Una “torta” da 500 mila euro spartita in pochi mesi. Soldi pubblici destinati alle imprese che forniscono beni e servizi all’assessorato alla Formazione della Regione siciliana e che invece finivano nei conti correnti personali dei dipendenti. Dopo un anno, nuovi mandati di pagamento per l’intero importo – e quindi con un raddoppio della spesa ai danni della collettività – finivano nelle tasche degli impenditori. Un sistema quasi perfetto, che ha funzionato fino a quando ai carabinieri non è arrivata la soffiata da parte di qualcuno che ha svelato il trucco.
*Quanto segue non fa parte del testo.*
- alpha-D-Glucose 6-phosphate <=> beta-D-Fructose 6-phosphate (R02740, EC 5.3.1.9). Catalysed by glucose-6-phosphate isomerase: pgi.
- alpha-D-Glucose 6-phosphate <=> D-Fructose 6-phosphate (R13199, EC 5.3.1.9). Catalysed by glucose-6-phosphate isomerase: pgi.
- D-Glucose 1-phosphate <=> D-Glucose 6-phosphate (R08639, EC 5.4.2.2). Catalysed by phosphoglucomutase: CFBP4996_21480.
- D-Glucose 6-phosphate <=> D-Glucose. ATP + D-Glucose <=> ADP + D-Glucose 6-phosphate (R00299, EC 2.7.1.2). Catalysed by glucokinase: CFBP4996_13860.
- D-Glucono-1,5-lactone <=> D-Gluconic acid. D-Glucono-1,5-lactone + H2O <=> D-Gluconic acid (R01519, EC 3.1.1.17). Catalysed by gluconolactonase: CFBP4996_21265.
- D-Gluconic acid <=> 6-Phospho-D-gluconate. ATP + D-Gluconic acid <=> ADP + 6-Phospho-D-gluconate (R01737, EC 2.7.1.12). Catalysed by gluconokinase: CFBP4996_13910.
- D-Glucose <=> D-Glucono-1,5-lactone. D-Glucose + Ubiquinone <=> D-Glucono-1,5-lactone + Ubiquinol (R06620, EC 1.1.5.2). Catalysed by quinoprotein glucose dehydrogenase: CFBP4996_21785.
- D-Glucose 6-phosphate <=> D-Fructose 6-phosphate (R00771, EC 5.3.1.9). Catalysed by glucose-6-phosphate isomerase: pgi.
- 1D-myo-Inositol 3-phosphate <=> myo-Inositol. 1D-myo-Inositol 3-phosphate + H2O <=> myo-Inositol + Orthophosphate (R01187, EC 3.1.3.25). Catalysed by myo-inositol-1(or 4)-monophosphatase: CFBP4996_01795, CFBP4996_18655, CFBP4996_23005, CFBP4996_24915.
- myo-Inositol <=> 2,4,6/3,5-Pentahydroxycyclohexanone. myo-Inositol + NAD+ <=> 2,4,6/3,5-Pentahydroxycyclohexanone + NADH + H+ (R01183, EC 1.1.1.18). Catalysed by myo-inositol 2-dehydrogenase / D-chiro-inositol 1-dehydrogenase: CFBP4996_11260, iolG (CFBP4996_17895), CFBP4996_20820, iolG (CFBP4996_21180), CFBP4996_24120.
- Starch <=> D-Glucose 1-phosphate. Starch + Orthophosphate <=> Amylose + D-Glucose 1-phosphate (R02111, EC 2.4.1.1). Catalysed by glycogen phosphorylase: CFBP4996_21500.
- Starch <=> Maltose + Dextrin. Starch <=> Dextrin + Maltose (R02112, EC 3.2.1.1). Catalysed by alpha-amylase: amyA (CFBP4996_20125).
- Maltodextrin <=> Maltose. Maltodextrin + H2O <=> Maltose (R11262, EC 3.2.1.1). Catalysed by alpha-amylase: amyA.
- L-Homoserine <=> O-Succinyl-L-homoserine. Succinyl-CoA + L-Homoserine <=> CoA + O-Succinyl-L-homoserine (R01777, EC 2.3.1.46). Catalysed by homoserine O-succinyltransferase/O-acetyltransferase: metA (CFBP4996_12415).
- Succinate <=> Succinyl-CoA. ATP + Succinate + CoA <=> ADP + Orthophosphate + Succinyl-CoA (R00405, EC 6.2.1.5). Catalysed by succinyl-CoA synthetase alpha subunit: sucD (CFBP4996_11995); succinyl-CoA synthetase beta subunit: sucC (CFBP4996_12000).
- Succinate <=> Fumarate. Quinone + Succinate <=> Hydroquinone + Fumarate (R02164, EC 1.3.5.1). Catalysed by succinate dehydrogenase flavoprotein subunit: sdhA (CFBP4996_12030); succinate dehydrogenase iron-sulfur subunit: CFBP4996_12020; succinate dehydrogenase cytochrome b subunit: sdhC (CFBP4996_12040); succinate dehydrogenase membrane anchor subunit: sdhD (CFBP4996_12035).
- Succinate <=> Succinyl-CoA. Succinyl-CoA + Acetate <=> Acetyl-CoA + Succinate (R10343, EC 2.8.3.18). Catalysed by succinyl-CoA:acetate CoA-transferase: CFBP4996_00355.
- L-Threonine <=> Glycine. L-Threonine <=> Glycine + Acetaldehyde (R00751, EC 4.1.2.48). Catalysed by threonine aldolase: CFBP4996_18840.
- L-Threonine <=> 2-Oxobutanoate. L-Threonine <=> 2-Oxobutanoate + Ammonia (R00996, EC 4.3.1.19). Catalysed by threonine dehydratase: ilvA, CFBP4996_12495, eutB.
- Penicillin <=> Penicilloic acid. Penicillin + H2O <=> Penicilloic acid (R06363, EC 3.5.2.6). Catalysed by beta-lactamase class A: CFBP4996_16370.
- Fe-coproporphyrin III <=> Coproporphyrin III. Fe-coproporphyrin III + 2 H+ <=> Coproporphyrin III + Fe2+ (R11329, EC 4.99.1.9). Catalysed by protoporphyrin/coproporphyrin ferrochelatase: hemH.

Quindici persone sono state così arrestate dai Carabinieri di Palermo: tredici i dipendenti
dell’assessorato alla Formazione finiti ai domiciliari e due gli imprenditori in carcere, accusati a vario titolo di peculato, truffa aggravata nei confronti dello Stato, turbata libertà degli incanti, falsità materiale e ideologica.

Il sistema era semplice e collaudato. I mandati di pagamento per le aziende venivano preparati e successivamente i dipendenti regionali cambiavano l’Iban dei destinatari, inserendo quello personale. I soldi anziché alle aziende finivano nei conti personali. I carabinieri, coordinati dal procuratore aggiunto Leonardo Agueci, hanno accertato che la Regione pagava due volte i mandati. La prima volta finivano nelle tasche dei dipendenti, dopo un anno, a seguito della richiesta delle ditte che non avevano ricevuto le somme, venivano eseguiti nuovi mandati.

“L’attenzione dell’arma dei carabinieri è massima non solo per i reati legati alla criminalità organizzata – dice il colonnello Pierangelo Iannotti, comandante provinciale dei carabinieri – ma anche per i reati contro la pubblica amministrazione, che comportano un depauperamento delle casse pubbliche”.